"O Zeus, thou art a worse friend than I deemed. Though a mortal,
I exceed thee in worth, god though thou art, for I have never
abandoned my son's children. Thou canst not save thy friends;
either thou art ignorant or unjust in thy nature."

As they are led out to slaughter, Amphitryon makes what he is sure is a vain appeal to Heaven to send succour. At that moment the hero himself appears. Seeing his family clad in mourning, he inquires the reason. At first his intention is to attack Lycus openly, but Amphitryon bids him wait within; he will tell Lycus that his victims are sitting as suppliants on the hearth; when the King enters Heracles may slay him without trouble.

When vengeance has been taken Iris descends from heaven, sent by Hera to stain Heracles with kindred bloodshed. She summons Madness who is unwilling to afflict any man, much less a famous hero. Reluctantly consenting she sets to work. A messenger rushes out telling the sequel. Heracles slew two of his children and was barely prevented from destroying his father by the intervention of Athena. He reappears in his right mind, followed by Amphitryon who vainly tries to console him. Theseus who accompanied Heracles to the lower world hurries in on hearing a vague rumour. To him Heracles relates his life of never-ending sorrow. Conscious of guilt and afraid of contaminating any who touch him, he at length consents to go to Athens with Theseus for purification. He departs in sorrow, bidding his father bury the slain children.

Like the Hecuba, this play consists of two very loosely connected parts. The second is decidedly unconvincing. Madness has never been treated in literature with more power than in Hamlet and Lear. Besides Shakespeare's work, the description in the mouth of a messenger, though vivid enough, is less effective, for "what is set before the eyes excites us more than what is dropped into our ears" as Horace remarks. But the point of the play is the seemingly undeserved suffering which is the lot of a good character. This is the theme of many a Psalm in the Bible; its answer is just this—"Whom the Lord loveth He chasteneth."

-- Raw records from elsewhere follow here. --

Organism: Candidatus Bipolaricaulis anaerobius, genome GCF_900465355.1 (Other_Bacteria); 2 of 6 orthologous groups of one pathway present.

- PpsA, Phosphoenolpyruvate synthase/pyruvate phosphate dikinase (COG0574; EC 2.7.9.1;EC 2.7.9.2): BARAN1_RS04805 (WP_122031788.1, 911 aa)
  pyruvate + phosphate + ATP = phosphoenolpyruvate + AMP + diphosphate + H(+); pyruvate + ATP + H2O = phosphoenolpyruvate + AMP + phosphate + 2 H(+)
- PckA, Phosphoenolpyruvate carboxykinase, ATP-dependent (COG1866; EC 4.1.1.49): BARAN1_RS00020 (WP_122030312.1, 547 aa)
  oxaloacetate + ATP = phosphoenolpyruvate + ADP + CO2
Not found in this genome: PckG (COG1274), Fbp (COG0158), FbpC (COG3855), SuhB (COG0483)

Pathway or system: Gluconeogenesis.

In 415 Euripides told how Hecuba lost her last remaining child Cassandra. The plot of the Trojan Women is outlined by Poseidon and Athena who threaten the Greeks with their hatred for burning the temples of Troy. After a long and powerful lament the captive women are told their fate by the herald Talthybius. Cassandra is to be married to Agamemnon. She rushes in prophesying wildly. On recovering calm speech she bids her mother crown her with garlands of victory, for her bridal will bring Agamemnon to his death, avenging her city and its folk. Triumphantly she passes to her appointed work of ruin.

Andromache follows her, assigned to Neoptolemus. She sadly points out how her faithfulness to Hector has brought her into slavery with a proud master.

"Is not Polyxena's fate agony less than mine? I have not that thing
which is left to all mortals, hope, nor may I flatter my mind heart
with any good to come, though it is sweet to even to dream of it."

This despair is rendered more hopeless when she learns that the Greeks have decided to throw her little son Astyanax from the walls.

Menelaus comes forward, gloating at the revenge he hopes to wreak on Helen. On seeing him Hecuba first prays:—

"Thou who art earth's support and hast thy seat on earth, whoever
thou art, past finding out, Zeus, whether thou art a natural
Necessity or man's Intelligence, to thee I pray. Moving in a
noiseless path thou orderest all things human in righteousness."